## Exercise goal
Reproduce exactly, and only, the lines below from the one containing "- HUS1 (HUS1 checkpoint clamp component)" through the one containing "- XBP1 (X-box binding protein 1)".

## Material provided

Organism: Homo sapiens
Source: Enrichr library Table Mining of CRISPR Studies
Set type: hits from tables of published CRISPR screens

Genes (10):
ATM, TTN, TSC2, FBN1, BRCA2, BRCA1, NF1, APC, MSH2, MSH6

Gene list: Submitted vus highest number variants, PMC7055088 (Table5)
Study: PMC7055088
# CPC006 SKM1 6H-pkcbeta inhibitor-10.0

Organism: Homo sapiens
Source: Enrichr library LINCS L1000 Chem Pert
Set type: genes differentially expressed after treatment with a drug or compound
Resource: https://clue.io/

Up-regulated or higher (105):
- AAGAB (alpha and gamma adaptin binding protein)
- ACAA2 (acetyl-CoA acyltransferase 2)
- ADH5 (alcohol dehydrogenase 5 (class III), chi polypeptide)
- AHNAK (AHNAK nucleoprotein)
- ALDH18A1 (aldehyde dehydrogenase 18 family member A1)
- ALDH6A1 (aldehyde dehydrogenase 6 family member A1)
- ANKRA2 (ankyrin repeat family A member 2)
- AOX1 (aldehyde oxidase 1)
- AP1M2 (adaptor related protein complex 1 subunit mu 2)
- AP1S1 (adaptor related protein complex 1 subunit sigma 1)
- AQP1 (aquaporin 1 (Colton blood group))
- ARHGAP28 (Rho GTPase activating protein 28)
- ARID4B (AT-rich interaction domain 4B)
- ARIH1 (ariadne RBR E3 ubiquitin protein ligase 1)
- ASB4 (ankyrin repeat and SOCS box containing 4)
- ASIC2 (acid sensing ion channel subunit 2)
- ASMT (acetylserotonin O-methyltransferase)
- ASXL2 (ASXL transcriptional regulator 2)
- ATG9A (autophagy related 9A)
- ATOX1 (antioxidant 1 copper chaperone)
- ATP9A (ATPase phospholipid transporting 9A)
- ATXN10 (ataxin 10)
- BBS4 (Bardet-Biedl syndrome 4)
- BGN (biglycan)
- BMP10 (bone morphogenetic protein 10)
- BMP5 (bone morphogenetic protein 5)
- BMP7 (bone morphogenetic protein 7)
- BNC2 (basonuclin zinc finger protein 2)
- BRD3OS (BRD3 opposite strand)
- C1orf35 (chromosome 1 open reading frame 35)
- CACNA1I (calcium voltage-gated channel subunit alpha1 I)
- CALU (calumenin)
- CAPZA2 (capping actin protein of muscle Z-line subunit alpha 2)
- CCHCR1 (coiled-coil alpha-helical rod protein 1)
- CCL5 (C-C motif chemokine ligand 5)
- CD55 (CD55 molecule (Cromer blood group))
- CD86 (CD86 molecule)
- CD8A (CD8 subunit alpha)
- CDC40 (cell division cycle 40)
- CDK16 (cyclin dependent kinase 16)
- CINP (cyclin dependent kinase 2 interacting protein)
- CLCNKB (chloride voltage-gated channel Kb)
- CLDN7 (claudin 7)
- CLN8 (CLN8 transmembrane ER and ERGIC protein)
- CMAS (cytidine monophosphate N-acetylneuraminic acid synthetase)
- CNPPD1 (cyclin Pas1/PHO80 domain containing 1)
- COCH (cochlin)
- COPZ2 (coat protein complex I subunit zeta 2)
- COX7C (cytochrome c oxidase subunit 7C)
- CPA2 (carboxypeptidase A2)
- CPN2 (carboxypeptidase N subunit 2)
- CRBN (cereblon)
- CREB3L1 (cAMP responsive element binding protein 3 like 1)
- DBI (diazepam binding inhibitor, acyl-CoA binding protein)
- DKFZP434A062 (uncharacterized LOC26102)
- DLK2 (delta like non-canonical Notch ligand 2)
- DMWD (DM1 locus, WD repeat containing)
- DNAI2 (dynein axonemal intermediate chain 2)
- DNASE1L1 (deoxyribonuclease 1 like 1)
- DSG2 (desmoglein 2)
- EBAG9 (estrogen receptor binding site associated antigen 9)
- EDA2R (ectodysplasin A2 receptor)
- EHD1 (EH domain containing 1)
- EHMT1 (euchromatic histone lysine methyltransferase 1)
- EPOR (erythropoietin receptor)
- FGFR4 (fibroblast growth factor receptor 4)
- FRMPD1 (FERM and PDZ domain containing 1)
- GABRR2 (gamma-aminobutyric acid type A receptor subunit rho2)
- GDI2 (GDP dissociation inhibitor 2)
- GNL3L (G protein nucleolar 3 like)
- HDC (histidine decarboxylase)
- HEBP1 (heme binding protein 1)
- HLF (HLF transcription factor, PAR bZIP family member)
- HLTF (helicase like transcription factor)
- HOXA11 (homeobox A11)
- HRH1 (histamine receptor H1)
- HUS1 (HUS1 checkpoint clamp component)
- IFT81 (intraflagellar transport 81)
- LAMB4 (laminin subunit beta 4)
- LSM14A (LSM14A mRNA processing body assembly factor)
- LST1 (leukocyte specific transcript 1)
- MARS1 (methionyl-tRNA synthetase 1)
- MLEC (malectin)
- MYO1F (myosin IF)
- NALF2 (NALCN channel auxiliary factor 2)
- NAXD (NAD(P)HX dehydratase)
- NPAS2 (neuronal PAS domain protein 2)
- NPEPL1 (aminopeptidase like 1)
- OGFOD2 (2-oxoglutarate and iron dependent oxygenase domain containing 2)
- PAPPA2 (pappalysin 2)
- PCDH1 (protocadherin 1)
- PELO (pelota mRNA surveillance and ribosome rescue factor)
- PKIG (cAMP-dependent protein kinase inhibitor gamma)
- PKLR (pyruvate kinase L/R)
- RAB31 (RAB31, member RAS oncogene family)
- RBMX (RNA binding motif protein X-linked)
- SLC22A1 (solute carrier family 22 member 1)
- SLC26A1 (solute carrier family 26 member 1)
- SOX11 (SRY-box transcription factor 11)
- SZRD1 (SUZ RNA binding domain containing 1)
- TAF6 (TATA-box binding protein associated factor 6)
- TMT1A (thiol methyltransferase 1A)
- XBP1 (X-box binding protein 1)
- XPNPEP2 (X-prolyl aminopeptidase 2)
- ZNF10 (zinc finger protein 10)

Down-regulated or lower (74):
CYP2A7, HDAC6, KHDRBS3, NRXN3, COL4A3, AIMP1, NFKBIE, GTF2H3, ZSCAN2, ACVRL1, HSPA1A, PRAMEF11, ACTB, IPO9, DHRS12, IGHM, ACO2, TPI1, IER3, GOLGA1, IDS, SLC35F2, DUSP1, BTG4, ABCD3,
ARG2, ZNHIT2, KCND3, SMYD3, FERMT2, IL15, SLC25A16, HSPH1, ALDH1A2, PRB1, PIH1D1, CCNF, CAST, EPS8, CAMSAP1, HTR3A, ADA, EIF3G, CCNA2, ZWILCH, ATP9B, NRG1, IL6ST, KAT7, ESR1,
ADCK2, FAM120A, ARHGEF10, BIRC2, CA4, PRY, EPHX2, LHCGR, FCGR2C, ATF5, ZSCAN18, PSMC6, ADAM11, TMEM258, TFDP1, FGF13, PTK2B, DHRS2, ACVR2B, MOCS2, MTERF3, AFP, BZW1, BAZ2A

## Written response
- HUS1 (HUS1 checkpoint clamp component)
- IFT81 (intraflagellar transport 81)
- LAMB4 (laminin subunit beta 4)
- LSM14A (LSM14A mRNA processing body assembly factor)
- LST1 (leukocyte specific transcript 1)
- MARS1 (methionyl-tRNA synthetase 1)
- MLEC (malectin)
- MYO1F (myosin IF)
- NALF2 (NALCN channel auxiliary factor 2)
- NAXD (NAD(P)HX dehydratase)
- NPAS2 (neuronal PAS domain protein 2)
- NPEPL1 (aminopeptidase like 1)
- OGFOD2 (2-oxoglutarate and iron dependent oxygenase domain containing 2)
- PAPPA2 (pappalysin 2)
- PCDH1 (protocadherin 1)
- PELO (pelota mRNA surveillance and ribosome rescue factor)
- PKIG (cAMP-dependent protein kinase inhibitor gamma)
- PKLR (pyruvate kinase L/R)
- RAB31 (RAB31, member RAS oncogene family)
- RBMX (RNA binding motif protein X-linked)
- SLC22A1 (solute carrier family 22 member 1)
- SLC26A1 (solute carrier family 26 member 1)
- SOX11 (SRY-box transcription factor 11)
- SZRD1 (SUZ RNA binding domain containing 1)
- TAF6 (TATA-box binding protein associated factor 6)
- TMT1A (thiol methyltransferase 1A)
- XBP1 (X-box binding protein 1)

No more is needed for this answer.